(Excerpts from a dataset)
· · ·

Riboflavin biosynthesis in Streptomyces bingchenggensis BCW-1

Class: Cofactor biosynthesis. Proteins placed by automatic annotation (unreviewed entries).

Sub-pathway: 2-hydroxy-3-oxobutyl phosphate from D-ribulose 5-phosphate
Step 1 of 1: 3,4-dihydroxy-2-butanone-4-phosphate synthase (EC 4.1.99.12); GTP cyclohydrolase II (EC 3.5.4.25). Genes: ribA1 (SBI_02328, D7BV70)
  D-ribulose 5-phosphate = (2S)-2-hydroxy-3-oxobutyl phosphate + formate + H(+) [RHEA:18457]
  GTP + 4 H2O = 2,5-diamino-6-hydroxy-4-(5-phosphoribosylamino)-pyrimidine + formate + 2 phosphate + 3 H(+) [RHEA:23704]

Sub-pathway: 5-amino-6-(D-ribitylamino)uracil from GTP
Step 1 of 4: GTP cyclohydrolase II (EC 3.5.4.25). Genes: SBI_01637 (D7CFM2)
  GTP + 4 H2O = 2,5-diamino-6-hydroxy-4-(5-phosphoribosylamino)-pyrimidine + formate + 2 phosphate + 3 H(+) [RHEA:23704]
Step 2 of 4: diaminohydroxyphosphoribosylaminopyrimidine deaminase (EC 3.5.4.26); 5-amino-6-(5-phosphoribosylamino)uracil reductase (EC 1.1.1.193). Genes: SBI_02330 (D7BV72)
  2,5-diamino-6-hydroxy-4-(5-phosphoribosylamino)-pyrimidine + H2O + H(+) = 5-amino-6-(5-phospho-D-ribosylamino)uracil + NH4(+) [RHEA:21868]
  5-amino-6-(5-phospho-D-ribitylamino)uracil + NADP(+) = 5-amino-6-(5-phospho-D-ribosylamino)uracil + NADPH + H(+) [RHEA:17845]

Sub-pathway: riboflavin from 2-hydroxy-3-oxobutyl phosphate and 5-amino-6-(D-ribitylamino)uracil
Step 1 of 2: 6,7-dimethyl-8-ribityllumazine synthase (EC 2.5.1.78). Genes: ribH (SBI_02327, D7BV69)
  (2S)-2-hydroxy-3-oxobutyl phosphate + 5-amino-6-(D-ribitylamino)uracil = 6,7-dimethyl-8-(1-D-ribityl)lumazine + phosphate + 2 H2O + H(+) [RHEA:26152]

Not placed at a step:
Other members. Genes: SBI_05487 (D7CAP0)
Riboflavin biosynthesis in Candidatus Methylomirabilis lanthanidiphila

Class: Cofactor biosynthesis. Proteins placed by automatic annotation (unreviewed entries).

Sub-pathway: 2-hydroxy-3-oxobutyl phosphate from D-ribulose 5-phosphate
Step 1 of 1: 3,4-dihydroxy-2-butanone-4-phosphate synthase (EC 4.1.99.12); GTP cyclohydrolase II (EC 3.5.4.25). Genes: ribBA (MELA_00717, A0A564ZGU3)
  D-ribulose 5-phosphate = (2S)-2-hydroxy-3-oxobutyl phosphate + formate + H(+) [RHEA:18457]
  GTP + 4 H2O = 2,5-diamino-6-hydroxy-4-(5-phosphoribosylamino)-pyrimidine + formate + 2 phosphate + 3 H(+) [RHEA:23704]

Sub-pathway: 5-amino-6-(D-ribitylamino)uracil from GTP
Step 2 of 4: diaminohydroxyphosphoribosylaminopyrimidine deaminase (EC 3.5.4.26); 5-amino-6-(5-phosphoribosylamino)uracil reductase (EC 1.1.1.193). Genes: MELA_00719 (A0A564ZII6)
  2,5-diamino-6-hydroxy-4-(5-phosphoribosylamino)-pyrimidine + H2O + H(+) = 5-amino-6-(5-phospho-D-ribosylamino)uracil + NH4(+) [RHEA:21868]
  5-amino-6-(5-phospho-D-ribitylamino)uracil + NADP(+) = 5-amino-6-(5-phospho-D-ribosylamino)uracil + NADPH + H(+) [RHEA:17845]

Sub-pathway: riboflavin from 2-hydroxy-3-oxobutyl phosphate and 5-amino-6-(D-ribitylamino)uracil
Step 1 of 2: 6,7-dimethyl-8-ribityllumazine synthase (EC 2.5.1.78). Genes: ribH (MELA_00716, A0A564ZGB6)
  (2S)-2-hydroxy-3-oxobutyl phosphate + 5-amino-6-(D-ribitylamino)uracil = 6,7-dimethyl-8-(1-D-ribityl)lumazine + phosphate + 2 H2O + H(+) [RHEA:26152]
Riboflavin biosynthesis in Paenibacillus amylolyticus

Class: Cofactor biosynthesis. Proteins placed by automatic annotation (unreviewed entries).

Sub-pathway: 2-hydroxy-3-oxobutyl phosphate from D-ribulose 5-phosphate
Step 1 of 1: 3,4-dihydroxy-2-butanone-4-phosphate synthase (EC 4.1.99.12); GTP cyclohydrolase II (EC 3.5.4.25). Genes: ribBA (EC604_00085, A0A5M9WJ90)
  D-ribulose 5-phosphate = (2S)-2-hydroxy-3-oxobutyl phosphate + formate + H(+) [RHEA:18457]
  GTP + 4 H2O = 2,5-diamino-6-hydroxy-4-(5-phosphoribosylamino)-pyrimidine + formate + 2 phosphate + 3 H(+) [RHEA:23704]

Sub-pathway: 5-amino-6-(D-ribitylamino)uracil from GTP
Step 1 of 4: GTP cyclohydrolase II (EC 3.5.4.25). Genes: EC604_10275 (A0A5M9WRH8)
  GTP + 4 H2O = 2,5-diamino-6-hydroxy-4-(5-phosphoribosylamino)-pyrimidine + formate + 2 phosphate + 3 H(+) [RHEA:23704]
Step 2 of 4: diaminohydroxyphosphoribosylaminopyrimidine deaminase (EC 3.5.4.26); 5-amino-6-(5-phosphoribosylamino)uracil reductase (EC 1.1.1.193). Genes: ribD (EC604_00095, A0A5M9WJ53)
  2,5-diamino-6-hydroxy-4-(5-phosphoribosylamino)-pyrimidine + H2O + H(+) = 5-amino-6-(5-phospho-D-ribosylamino)uracil + NH4(+) [RHEA:21868]
  5-amino-6-(5-phospho-D-ribitylamino)uracil + NADP(+) = 5-amino-6-(5-phospho-D-ribosylamino)uracil + NADPH + H(+) [RHEA:17845]

Sub-pathway: riboflavin from 2-hydroxy-3-oxobutyl phosphate and 5-amino-6-(D-ribitylamino)uracil
Step 1 of 2: 6,7-dimethyl-8-ribityllumazine synthase (EC 2.5.1.78). Genes: ribH (EC604_00080, A0A5M9WJ49)
  (2S)-2-hydroxy-3-oxobutyl phosphate + 5-amino-6-(D-ribitylamino)uracil = 6,7-dimethyl-8-(1-D-ribityl)lumazine + phosphate + 2 H2O + H(+) [RHEA:26152]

· · ·

◆ **WORK TO BE COMPLETED**: Go line by line through the records above and copy each one containing "ribBA".

◆ **TASK SOLUTION**:
Step 1 of 1: 3,4-dihydroxy-2-butanone-4-phosphate synthase (EC 4.1.99.12); GTP cyclohydrolase II (EC 3.5.4.25). Genes: ribBA (MELA_00717, A0A564ZGU3)
Step 1 of 1: 3,4-dihydroxy-2-butanone-4-phosphate synthase (EC 4.1.99.12); GTP cyclohydrolase II (EC 3.5.4.25). Genes: ribBA (EC604_00085, A0A5M9WJ90)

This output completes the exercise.